Mifflin creció en una plantación en la península de Delmarva. De niño, la mayoría de sus compañeros eran esclavos. Sin embargo, no cuestionó públicamente la peculiar institución hasta finales de sus 20 años, cuando sufrió una enfermedad y, durante su recuperación, se convenció, como escribió, “plenamente en mi conciencia de que es un pecado profundo esclavizar a mis semejantes”. También escribió que liberaría a los esclavos porque creía “que es imposible obtener la paz que mi alma desea mientras mis manos estén llenas de injusticia…”. Los esfuerzos de Mifflin por abolir la esclavitud se vieron complicados por la Revolución Americana, que destrozó la sociedad colonial y puso a prueba el testimonio cuáquero de paz, que Mifflin y otros apreciaban. Muchos revolucionarios consideraban a los cuáqueros simpatizantes y aprovechados de los realistas. Los cuáqueros fueron maltratados y sus propiedades destruidas. Mifflin y otros arriesgaron sus vidas para viajar a las reuniones cuáqueras y reunirse con líderes militares británicos y estadounidenses para instar a la paz.
A lo largo de la guerra, Mifflin se comprometió aún más con su creencia de que la esclavitud era un error moral. Liberó a todos sus esclavos y les pagó los salarios atrasados, y su casa se convirtió en un refugio seguro para esclavos y ex esclavos.

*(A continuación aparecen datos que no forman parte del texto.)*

Organism: Homo sapiens
Source: Enrichr library LINCS L1000 Chem Pert
Set type: genes differentially expressed after treatment with a drug or compound
Resource: https://clue.io/

Up-regulated or higher (132):
- ETV2 (ETS variant transcription factor 2)
- MTMR7 (myotubularin related protein 7)
- GNAT1 (G protein subunit alpha transducin 1)
- ITGA4 (integrin subunit alpha 4)
- PPARG (peroxisome proliferator activated receptor gamma)
- DCAF11 (DDB1 and CUL4 associated factor 11)
- GTF2H3 (general transcription factor IIH subunit 3)
- TRAPPC3 (trafficking protein particle complex subunit 3)
- ARID4B (AT-rich interaction domain 4B)
- DPYSL4 (dihydropyrimidinase like 4)
- GRID2 (glutamate ionotropic receptor delta type subunit 2)
- KIF5C (kinesin family member 5C)
- DPT (dermatopontin)
- CRYGB (crystallin gamma B)
- ALDH3A2 (aldehyde dehydrogenase 3 family member A2)
- BIRC2 (baculoviral IAP repeat containing 2)
- CCDC106 (coiled-coil domain containing 106)
- EMC7 (ER membrane protein complex subunit 7)
- NFKBIB (NFKB inhibitor beta)
- HSD17B11 (hydroxysteroid 17-beta dehydrogenase 11)
- DBH (dopamine beta-hydroxylase)
- EZH1 (enhancer of zeste 1 polycomb repressive complex 2 subunit)
- CYP1A2 (cytochrome P450 family 1 subfamily A member 2)
- GREM2 (gremlin 2, DAN family BMP antagonist)
- CCT2 (chaperonin containing TCP1 subunit 2)
- GTSE1 (G2 and S-phase expressed 1)
- DCAF10 (DDB1 and CUL4 associated factor 10)
- UNC93B1 (unc-93B1 regulator of TLR signaling)
- GRN (granulin precursor)
- C5 (complement C5)
- APOOL (apolipoprotein O like)
- APBA3 (amyloid beta precursor protein binding family A member 3)
- ELAVL1 (ELAV like RNA binding protein 1)
- PTMA (prothymosin alpha)
- PTK2B (protein tyrosine kinase 2 beta)
- FLJ42627 (uncharacterized LOC645644)
- BAP1 (BRCA1 associated deubiquitinase 1)
- COL8A2 (collagen type VIII alpha 2 chain)
- CRCP (CGRP receptor component)
- ACTG1 (actin gamma 1)
- ATP5PD (ATP synthase peripheral stalk subunit d)
- ASRGL1 (asparaginase and isoaspartyl peptidase 1)
- AKT1 (AKT serine/threonine kinase 1)
- CEP76 (centrosomal protein 76)
- NOSIP (nitric oxide synthase interacting protein)
- PRKAG2 (protein kinase AMP-activated non-catalytic subunit gamma 2)
- APOE (apolipoprotein E)
- SLC27A3 (solute carrier family 27 member 3)
- C2CD5 (C2 calcium dependent domain containing 5)
- SKP1 (S-phase kinase associated protein 1)
- H3C3 (H3 clustered histone 3)
- MAP2K2 (mitogen-activated protein kinase kinase 2)
- CPD (carboxypeptidase D)
- VWA7 (von Willebrand factor A domain containing 7)
- CD55 (CD55 molecule (Cromer blood group))
- CYP2W1 (cytochrome P450 family 2 subfamily W member 1)
- KAT8 (lysine acetyltransferase 8)
- EIF3M (eukaryotic translation initiation factor 3 subunit M)
- CCL25 (C-C motif chemokine ligand 25)
- RGS9 (regulator of G protein signaling 9)
- ABCA4 (ATP binding cassette subfamily A member 4)
- KIF2C (kinesin family member 2C)
- MEIS3P1 (Meis homeobox 3 pseudogene 1)
- CENPS (centromere protein S)
- CPA4 (carboxypeptidase A4)
- EI24 (EI24 autophagy associated transmembrane protein)
- CDHR1 (cadherin related family member 1)
- GALE (UDP-galactose-4-epimerase)
- STAMBP (STAM binding protein)
- ATP11A (ATPase phospholipid transporting 11A)
- GADD45B (growth arrest and DNA damage inducible beta)
- DYNC2LI1 (dynein cytoplasmic 2 light intermediate chain 1)
- PLCE1 (phospholipase C epsilon 1)
- CDKN2D (cyclin dependent kinase inhibitor 2D)
- UBQLN2 (ubiquilin 2)
- ERLIN1 (ER lipid raft associated 1)
- BCR (BCR activator of RhoGEF and GTPase)
- DAPK1 (death associated protein kinase 1)
- CROCC (ciliary rootlet coiled-coil, rootletin)
- SIGLEC8 (sialic acid binding Ig like lectin 8)
- CBLL1 (Cbl proto-oncogene like 1)
- TRIM13 (tripartite motif containing 13)
- GHR (growth hormone receptor)
- ARHGAP28 (Rho GTPase activating protein 28)
- MAIP1 (matrix AAA peptidase interacting protein 1)
- EMX1 (empty spiracles homeobox 1)
- POLE2 (DNA polymerase epsilon 2, accessory subunit)
- IGF1R (insulin like growth factor 1 receptor)
- ASAP2 (ArfGAP with SH3 domain, ankyrin repeat and PH domain 2)
- PHKB (phosphorylase kinase regulatory subunit beta)
- DRD2 (dopamine receptor D2)
- ADCY2 (adenylate cyclase 2)
- MNAT1 (MNAT1 component of CDK activating kinase)
- EPOR (erythropoietin receptor)
- SYK (spleen associated tyrosine kinase)
- ANP32A (acidic nuclear phosphoprotein 32 family member A)
- ALDH1L1 (aldehyde dehydrogenase 1 family member L1)
- GK (glycerol kinase)
- CD40 (CD40 molecule)
- MVB12B (multivesicular body subunit 12B)
- FADS1 (fatty acid desaturase 1)
- CYP2J2 (cytochrome P450 family 2 subfamily J member 2)
- RRP8 (ribosomal RNA processing 8)
- KCNK5 (potassium two pore domain channel subfamily K member 5)
- PRY (PTPN13 like Y-linked)
- COX16 (cytochrome c oxidase assembly factor COX16)
- NBR1 (NBR1 autophagy cargo receptor)
- MAPRE3 (microtubule associated protein RP/EB family member 3)
- AKR1C2 (aldo-keto reductase family 1 member C2)
- BCL2L14 (BCL2 like 14)
- NUBP2 (NUBP iron-sulfur cluster assembly factor 2, cytosolic)
- CH25H (cholesterol 25-hydroxylase)
- PCDH7 (protocadherin 7)
- GRSF1 (G-rich RNA sequence binding factor 1)
- CRY2 (cryptochrome circadian regulator 2)
- NCR3 (natural cytotoxicity triggering receptor 3)
- DNMT3L (DNA methyltransferase 3 like)
- ACSF2 (acyl-CoA synthetase family member 2)
- ADH5 (alcohol dehydrogenase 5 (class III), chi polypeptide)
- PRDM16 (PR/SET domain 16)
- FOXRED2 (FAD dependent oxidoreductase domain containing 2)
- CCND1 (cyclin D1)
- CDH3 (cadherin 3)
- RBM15B (RNA binding motif protein 15B)
- JPT2 (Jupiter microtubule associated homolog 2)
- PAX4 (paired box 4)
- TANK (TRAF family member associated NFKB activator)
- ATXN10 (ataxin 10)
- FBXO9 (F-box protein 9)
- SNCA (synuclein alpha)
- JUN (Jun proto-oncogene, AP-1 transcription factor subunit)
- CHRNA9 (cholinergic receptor nicotinic alpha 9 subunit)

Down-regulated or lower (78):
ACTB, ACTR5, AMBN, AMD1, ARHGAP33, ARL1, ATG4B, ATP5MJ, BCL2L1, BMP1, CAPRIN1, CASK, CDC16, CDC5L, CENPC, CES3, CHRNA4, CIT, CLDN11, CLEC7A, CNOT2, CNOT4, COL4A3, COPB2, COX5B,
CPNE6, CPOX, CRYBB1, CTNNA2, CYP2A7, DBN1, DDX3X, DEGS1, DHFR, DPP6, DTNB, EED, EIF5A, EML3, FN1, FXYD3, GABBR1, GFRA2, GNAS, GPX7, GUCY1A2, H2AC4, H2AC6, HADHA, HBB,
HLA-DMA, HSPH1, IGFBP6, IKBKE, ITGB5, KIFBP, LINC01565, LYRM1, MAPKAPK2, MBTPS1, NCK2, NRCAM, OXCT1, PEX11A, PLPP1, PTK2, PTPRC, PVALB, PVR, RECK, SMIM2, STAT5B, STK25, TGFBR2, TNIP1,
UBE2L6, UBE3B, ZDHHC6

Set: CPC006 PC3 24H-BRD-K19295594-11.1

Mifflin y otros cuáqueros presionaron a los líderes de los nuevos Estados Unidos, incluido el Congreso, para que pusieran fin a la esclavitud. Mifflin fue ampliamente conocido durante su vida como un destacado abolicionista, siendo elogiado por personas de ideas afines en los Estados Unidos y Europa, incluido Thomas Clarkson, quien lo mencionó en su popular libro sobre los cuáqueros que se oponían al comercio de esclavos. Los políticos y empresarios del sur arremetieron contra él. Pero después de morir de fiebre amarilla en 1798, su legado se desvaneció casi en el olvido. Ahora, el profesor Nash ha realizado un noble esfuerzo por, como él dice, “[r]establecer a Warner Mifflin en la memoria pública”. Bravo.

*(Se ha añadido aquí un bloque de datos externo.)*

CPC017 MCF7 6H-wortmannin-10.0
Homo sapiens, Enrichr library LINCS L1000 Chem Pert

Set type: genes differentially expressed after treatment with a drug or compound
Resource: https://clue.io/

Up-regulated or higher (74):
- AAK1 (AP2 associated kinase 1)
- ABR (ABR activator of RhoGEF and GTPase)
- ADCY3 (adenylate cyclase 3)
- ADH5 (alcohol dehydrogenase 5 (class III), chi polypeptide)
- ANGPT2 (angiopoietin 2)
- BCL7C (BAF chromatin remodeling complex subunit BCL7C)
- BIRC2 (baculoviral IAP repeat containing 2)
- BLK (BLK proto-oncogene, Src family tyrosine kinase)
- C6orf62 (chromosome 6 open reading frame 62)
- CACNA1D (calcium voltage-gated channel subunit alpha1 D)
- CALU (calumenin)
- CAMK2B (calcium/calmodulin dependent protein kinase II beta)
- CAPN1 (calpain 1)
- CAPN10 (calpain 10)
- CCKBR (cholecystokinin B receptor)
- CCNA2 (cyclin A2)
- CCND2 (cyclin D2)
- CCT6A (chaperonin containing TCP1 subunit 6A)
- CEP76 (centrosomal protein 76)
- CLASP2 (cytoplasmic linker associated protein 2)
- CLEC4A (C-type lectin domain family 4 member A)
- CSNK1A1 (casein kinase 1 alpha 1)
- CUL4B (cullin 4B)
- CYLD (CYLD lysine 63 deubiquitinase)
- DCAF11 (DDB1 and CUL4 associated factor 11)
- DHRS12 (dehydrogenase/reductase 12)
- DNTTIP2 (deoxynucleotidyltransferase terminal interacting protein 2)
- DSTNP2 (DSTN pseudogene 2)
- DUSP7 (dual specificity phosphatase 7)
- DYRK4 (dual specificity tyrosine phosphorylation regulated kinase 4)
- EBP (EBP cholestenol delta-isomerase)
- EI24 (EI24 autophagy associated transmembrane protein)
- EIF1AX (eukaryotic translation initiation factor 1A X-linked)
- ELAC2 (elaC ribonuclease Z 2)
- ENTREP3 (endosomal transmembrane epsin interactor 3)
- ESR1 (estrogen receptor 1)
- ETV2 (ETS variant transcription factor 2)
- FBXO9 (F-box protein 9)
- FDFT1 (farnesyl-diphosphate farnesyltransferase 1)
- FRS2 (fibroblast growth factor receptor substrate 2)
- GATA2 (GATA binding protein 2)
- GCLC (glutamate-cysteine ligase catalytic subunit)
- GGCX (gamma-glutamyl carboxylase)
- GLRX (glutaredoxin)
- GNAI3 (G protein subunit alpha i3)
- GPER1 (G protein-coupled estrogen receptor 1)
- GRIK1 (glutamate ionotropic receptor kainate type subunit 1)
- GTF2H3 (general transcription factor IIH subunit 3)
- GZMH (granzyme H)
- H2BC4 (H2B clustered histone 4)
- H2BC8 (H2B clustered histone 8)
- HIGD1B (HIG1 hypoxia inducible domain family member 1B)
- HIGD2A (HIG1 hypoxia inducible domain family member 2A)
- HK1 (hexokinase 1)
- HOXD11 (homeobox D11)
- HTRA2 (HtrA serine peptidase 2)
- IDUA (alpha-L-iduronidase)
- INTS1 (integrator complex subunit 1)
- ITGB1BP1 (integrin subunit beta 1 binding protein 1)
- ITGB2 (integrin subunit beta 2)
- MARS1 (methionyl-tRNA synthetase 1)
- NCAPD2 (non-SMC condensin I complex subunit D2)
- NMI (N-myc and STAT interactor)
- NTRK2 (neurotrophic receptor tyrosine kinase 2)
- ODR4 (odr-4 GPCR localization factor homolog)
- PDLIM2 (PDZ and LIM domain 2)
- PPP2R5B (protein phosphatase 2 regulatory subunit B'beta)
- PRDM16 (PR/SET domain 16)
- SORBS3 (sorbin and SH3 domain containing 3)
- STX1A (syntaxin 1A)
- TAOK2 (TAO kinase 2)
- TLCD3A (TLC domain containing 3A)
- TRIM13 (tripartite motif containing 13)
- ZNF33B (zinc finger protein 33B)

Down-regulated or lower (48):
- GPRC5B (G protein-coupled receptor class C group 5 member B)
- CSRP2 (cysteine and glycine rich protein 2)
- BEX4 (brain expressed X-linked 4)
- MRPL19 (mitochondrial ribosomal protein L19)
- COBLL1 (cordon-bleu WH2 repeat protein like 1)
- IGFBP1 (insulin like growth factor binding protein 1)
- FBXO9 (F-box protein 9)
- FKBP4 (FKBP prolyl isomerase 4)
- TIMM9 (translocase of inner mitochondrial membrane 9)
- CYLC1 (cylicin 1)
- HSP90AB1 (heat shock protein 90 alpha family class B member 1)
- MOG (myelin oligodendrocyte glycoprotein)
- ATXN7L1 (ataxin 7 like 1)
- DSCC1 (DNA replication and sister chromatid cohesion 1)
- BSPRY (B-box and SPRY domain containing)
- ITGA2B (integrin subunit alpha 2b)
- SESN1 (sestrin 1)
- CLTB (clathrin light chain B)
- KLHL21 (kelch like family member 21)
- CROCC (ciliary rootlet coiled-coil, rootletin)
- DBH (dopamine beta-hydroxylase)
- GFRA2 (GDNF family receptor alpha 2)
- FPGT (fucose-1-phosphate guanylyltransferase)
- DPF2 (double PHD fingers 2)
- ARHGAP25 (Rho GTPase activating protein 25)
- COG7 (component of oligomeric golgi complex 7)
- HS3ST1 (heparan sulfate-glucosamine 3-sulfotransferase 1)
- PCLAF (PCNA clamp associated factor)
- NUSAP1 (nucleolar and spindle associated protein 1)
- IFNA2 (interferon alpha 2)
- NMT1 (N-myristoyltransferase 1)
- TMEM242 (transmembrane protein 242)
- ZNF586 (zinc finger protein 586)
- FGA (fibrinogen alpha chain)
- AKR1C1 (aldo-keto reductase family 1 member C1)
- URI1 (URI1 prefoldin like chaperone)
- APEH (acylaminoacyl-peptide hydrolase)
- GABRE (gamma-aminobutyric acid type A receptor subunit epsilon)
- EXTL3 (exostosin like glycosyltransferase 3)
- CENPM (centromere protein M)
- GABPA (GA binding protein transcription factor subunit alpha)
- CDH19 (cadherin 19)
- LPGAT1 (lysophosphatidylglycerol acyltransferase 1)
- DPP6 (dipeptidyl peptidase like 6)
- COL11A2 (collagen type XI alpha 2 chain)
- FAM13A (family with sequence similarity 13 member A)
- ABHD2 (abhydrolase domain containing 2, acylglycerol lipase)
- HSPH1 (heat shock protein family H (Hsp110) member 1)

El libro tiene algunas debilidades. En algunos momentos, pierde temas más amplios en demasiados detalles sobre la vida familiar de Mifflin y sus idas y venidas. Un problema mayor no es culpa del profesor Nash, sino del registro histórico. Aquí hay otra obra sobre abolicionistas blancos donde aprendemos muy poco sobre las personas que intentaban liberar. Los esclavos, incluso si se nombran en el libro, permanecen sin desarrollar como personajes porque se hizo poco registro de sus opiniones e inquietudes. Nos quedamos preguntándonos qué pensaban del cruel orden social en el que se esperaba que habitaran el nivel más bajo a perpetuidad, y aprendemos poco de sus propios esfuerzos por escapar del amplio alcance de ese sistema.